(Beginning of DATASET ENTRIES)

Paper: PMC11080785
Source: Rummagene, which extracts columns of genes from supplementary tables. Genes are given as human symbols even where the study used another organism, and not in the table's order.

Column: JEX2-3-e128.nxml-TABLE_1-Protein_name
Genes (37): SFRP1, VTN, PAFAH1B2, SNX2, GNAI2, CLDN8, MDK, MUC4, S100A7, FGFBP1, C1QTNF1, DHRS1, TMED7, EMILIN3, TC2N, ASS1, SERPINE2, TAOK1, ALB, TAX1BP1, HSPA8, VAT1, CASP14, PCYT2, CRABP2, SNX3, SLC2A1, GREB1, CCN1, MYO6, XDH, CAB39L, BTN1A1, TMSB4X, STXBP1, PYGL, SLCO4C1

Column: JEX2-3-e128.nxml-TABLE_2-Gestational_age_at_birth
Genes (31): EGR2, GAPT, IFITM10, RELT, RAB6B, IGFBP5, WAS, RAB3C, MYCL, PLEKHG2, PRAM1, BCL2, CFD, ARC, DACT1, RASL11B, BTG3, TMEM200A, FERMT3, GLYATL2, RASSF10, FAM110B, CNIH2, ATP2A3, CLSPN, GSTM3, TMC8, BEST3, PDLIM1, FABP4, CXCR4

Column: JEX2-3-e128-s003.xlsx-Supp_1-Unnamed_3
Paper: PMC6260243
Source: Rummagene, which extracts columns of genes from supplementary tables. Genes are given as human symbols even where the study used another organism, and not in the table's order.

Column: main.nxml---_vs_IL6
Caption: change in gene expression was used as the experimental cut-off value for implying significance (**Table 3**)  Up- and down-regulated mRNA profiling in HGFs treated with IL-6 and (+)-terreinFold RegulationVEGFABDNFDKK1BMP1ERAP1CSF1FGF1OSGIN1BMP4LIFGDNFHBEGF
Genes (12): GDNF, VEGFA, HBEGF, FGF1, CSF1, ERAP1, OSGIN1, BMP4, DKK1, BDNF, LIF, BMP1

(End of DATASET ENTRIES)

● WORK TASK:
Write the material out once more, exactly as it reads.

● COMPLETED TASK:
Paper: PMC11080785
Source: Rummagene, which extracts columns of genes from supplementary tables. Genes are given as human symbols even where the study used another organism, and not in the table's order.

Column: JEX2-3-e128.nxml-TABLE_1-Protein_name
Genes (37): SFRP1, VTN, PAFAH1B2, SNX2, GNAI2, CLDN8, MDK, MUC4, S100A7, FGFBP1, C1QTNF1, DHRS1, TMED7, EMILIN3, TC2N, ASS1, SERPINE2, TAOK1, ALB, TAX1BP1, HSPA8, VAT1, CASP14, PCYT2, CRABP2, SNX3, SLC2A1, GREB1, CCN1, MYO6, XDH, CAB39L, BTN1A1, TMSB4X, STXBP1, PYGL, SLCO4C1

Column: JEX2-3-e128.nxml-TABLE_2-Gestational_age_at_birth
Genes (31): EGR2, GAPT, IFITM10, RELT, RAB6B, IGFBP5, WAS, RAB3C, MYCL, PLEKHG2, PRAM1, BCL2, CFD, ARC, DACT1, RASL11B, BTG3, TMEM200A, FERMT3, GLYATL2, RASSF10, FAM110B, CNIH2, ATP2A3, CLSPN, GSTM3, TMC8, BEST3, PDLIM1, FABP4, CXCR4

Column: JEX2-3-e128-s003.xlsx-Supp_1-Unnamed_3
Paper: PMC6260243
Source: Rummagene, which extracts columns of genes from supplementary tables. Genes are given as human symbols even where the study used another organism, and not in the table's order.

Column: main.nxml---_vs_IL6
Caption: change in gene expression was used as the experimental cut-off value for implying significance (**Table 3**)  Up- and down-regulated mRNA profiling in HGFs treated with IL-6 and (+)-terreinFold RegulationVEGFABDNFDKK1BMP1ERAP1CSF1FGF1OSGIN1BMP4LIFGDNFHBEGF
Genes (12): GDNF, VEGFA, HBEGF, FGF1, CSF1, ERAP1, OSGIN1, BMP4, DKK1, BDNF, LIF, BMP1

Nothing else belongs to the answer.